### Aim of the exercise:
Select all lines holding the word "nxml" from the entries that follow.

[Excerpts from a dataset]
Source: Rummagene, which extracts columns of genes from supplementary tables. Genes are given as human symbols even where the study used another organism, and not in the table's order.

Genes (5): TP53, CDKN2A, SMAD4, KRAS, TTN
Column: CAM4-12-733.nxml--Gene_mutated
Caption: multiple aspects should be explored for downstream analyses. In the larger scheme, TMB (Figure **1**)  Independent test between subtype and mutationKRASTP53SMAD4TTNCDKN2A

Genes (20): LIPT1, SLC25A35, MFNG, TRAF1, FIG4, SLC26A11, ST3GAL2, DENND4B, INTS6L, NSUN6, WDR37, TTC13, TRAF5, KIAA0513, CAMTA2, GPSM3, UPK2, ZMAT1, WASHC2C, MICAL1
Column: CAM4-12-733-s001.docx-0-Gene_mRNA
Caption: mRNA, miRNA, lncRNA, and methylation features got for clustering could be found in Tables **S1**  Table S1 Table S2 Table S3 Table S4 Table S5 Table S6  Click here for additional data file

Genes (20): HSPA5, RAB11A, CDKN2A, RELA, RAB7A, VEGFA, HSP90AB1, EIF2S1, ERBB2, CTSD, GAPDH, SQSTM1, RAB5A, BAG3, MAP1LC3B, DDIT3, BCL2L1, RHEB, MAPK3, FADD
Column: CAM4-12-733-s001.docx-4-Unnamed_0
Caption: mRNA, miRNA, lncRNA, and methylation features got for clustering could be found in Tables **S1**  Table S1 Table S2 Table S3 Table S4 Table S5 Table S6  Click here for additional data file

Paper: PMC9844610
Paper: PMC11995667
Gene lists read by software from the paper's tables and supplementary files (Rummagene). Names were converted to human gene symbols, whatever the organism studied; row order is not kept.

Column: 13073_2025_1463_MOESM1_ESM.pdf-0-Gene_symbol
Genes (6): BRF2 IKBKB LAT2 SSC4D TEX15 TM2D2
Source: Rummagene, which extracts columns of genes from supplementary tables. Genes are given as human symbols even where the study used another organism, and not in the table's order.

Genes (29): ADAMTS15, ADCY3, AGT, ANGPTL7, AOC3, CLSTN2, CPE, CRISPLD2, DEPP1, DMD, DUSP4, FAM184A, IGF1, KSR1, LMOD1, NTN1, NTRK2, OTOF, PDE4D, PKDCC, PLXNA4, PTX3, RASD1, RIPOR3, SFRP1, SHC2, SHISAL1, THSD7B, TUBB2B
Column: genes-09-00338.nxml--Gene_ID
Caption: were differentially expressed in the synovium of OA patients with low and high pain (**Table 2**)  List of genes and long noncoding RNAs differentially expressed in synovial tissue of patients with contrast pain phenotypesSDIM1OTOFCPEKIAA1644CLSTN2AOC3KSR1RASD1FAM65CADCY3DUSP4PDE4DANKRD20A4PLXNA4CCL14DMDADAMTS15AGTSHC2SFRP1TUBB2BLMOD1CRISPLD2NTN1PTX3THSD7BC10orf10IGF1NTRK2PKDCCANGPTL7FAM184ARN7SL3RP11-195E2.1

Paper: PMC6070955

### Answer space:
Column: CAM4-12-733.nxml--Gene_mutated
Column: genes-09-00338.nxml--Gene_ID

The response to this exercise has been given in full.